#### [TASK DETAILS]
Beginning with the line that has "Phosphate + Propionyl-CoA", reproduce each remaining line of the data exactly, down to and including the last.

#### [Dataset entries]
One subsystem of 480036.3 (emmamglass/ProbioticsAndWomensHealth), a genome-scale metabolic model of Nocardia blacklockiae: 8 reactions and 20 genes.
The model file names no subsystems; reactions are grouped by the subsystem or pathway that their identifiers have in BiGG, VMH, KEGG or MetaCyc.

1. Propanoate:CoA ligase (ADP-forming), EC 6.2.1.13
   Propionate + ATP + CoA <=> Propionyl-CoA + ADP + Phosphate  (cytosol)
   Genes: mez:Mtc_1391 or tag:Tagg_0726

2. Propionyladenylate:Coa Propionyltransferase, EC 6.2.1.1, 6.2.1.17
   CoA + Propionyladenylate <=> AMP + H+ + Propionyl-CoA  (cytosol)
   Genes: ntp:CRH09_04260 or llm:llmg_0627 or lok:Loa_02491 or ntp:CRH09_02605 or azl:AZL_a02490 or ttj:TTHA1249 or nod:FOH10_15085 or ntp:CRH09_31215 or tcb:TCARB_0218 or rch:RUM_09930 or msv:Mesil_1587

3. PTAALT-RXN, EC 2.3.1.-, 2.3.1.222, 2.3.1.8
   Phosphate + Propionyl-CoA <=> CoA + Propionyl phosphate  (cytosol)
   Genes: ntp:CRH09_37770

4. ATP:propanoate phosphotransferase, EC 2.7.2.1, 2.7.2.15
   ATP + Propionate <=> Propionyl phosphate + ADP  (cytosol)
   Genes: ntp:CRH09_37765

5. ATP:propanoate adenyltransferase, EC 6.2.1.1, 6.2.1.17
   ATP + Propionate => Propionyladenylate + PPi  (cytosol)
   Genes: ntp:CRH09_04260 or llm:llmg_0627 or lok:Loa_02491 or ntp:CRH09_02605 or azl:AZL_a02490 or ttj:TTHA1249 or nod:FOH10_15085 or ntp:CRH09_31215 or tcb:TCARB_0218 or rch:RUM_09930 or msv:Mesil_1587

6. 2-Hydroxybutane-1,2,3-tricarboxylate hydro-lyase, EC 4.2.1.79
   2-Methylcitrate <=> cis-2-Methylaconitate + H2O  (cytosol)
   Genes: nah:F5544_04095

7. (2S,3R)-3-Hydroxybutane-1,2,3-tricarboxylate pyruvate-lyase, EC 4.1.3.30
   Methylisocitrate <=> Pyruvate + Succinate  (cytosol)
   Genes: nae:BHE16_03615 or sphp:LH20_19305 or nod:FOH10_14795

8. Malonyl-Coa:Pyruvate Carboxytransferase, EC 2.1.3.1
   Pyruvate + Malonyl-CoA <=> Acetyl-CoA + Oxaloacetate  (cytosol)
   Genes: mye:AB431_25530

Subsystem: Propanoate metabolism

#### [EXERCISE RESPONSE]
   Phosphate + Propionyl-CoA <=> CoA + Propionyl phosphate  (cytosol)
   Genes: ntp:CRH09_37770

4. ATP:propanoate phosphotransferase, EC 2.7.2.1, 2.7.2.15
   ATP + Propionate <=> Propionyl phosphate + ADP  (cytosol)
   Genes: ntp:CRH09_37765

5. ATP:propanoate adenyltransferase, EC 6.2.1.1, 6.2.1.17
   ATP + Propionate => Propionyladenylate + PPi  (cytosol)
   Genes: ntp:CRH09_04260 or llm:llmg_0627 or lok:Loa_02491 or ntp:CRH09_02605 or azl:AZL_a02490 or ttj:TTHA1249 or nod:FOH10_15085 or ntp:CRH09_31215 or tcb:TCARB_0218 or rch:RUM_09930 or msv:Mesil_1587

6. 2-Hydroxybutane-1,2,3-tricarboxylate hydro-lyase, EC 4.2.1.79
   2-Methylcitrate <=> cis-2-Methylaconitate + H2O  (cytosol)
   Genes: nah:F5544_04095

7. (2S,3R)-3-Hydroxybutane-1,2,3-tricarboxylate pyruvate-lyase, EC 4.1.3.30
   Methylisocitrate <=> Pyruvate + Succinate  (cytosol)
   Genes: nae:BHE16_03615 or sphp:LH20_19305 or nod:FOH10_14795

8. Malonyl-Coa:Pyruvate Carboxytransferase, EC 2.1.3.1
   Pyruvate + Malonyl-CoA <=> Acetyl-CoA + Oxaloacetate  (cytosol)
   Genes: mye:AB431_25530

Subsystem: Propanoate metabolism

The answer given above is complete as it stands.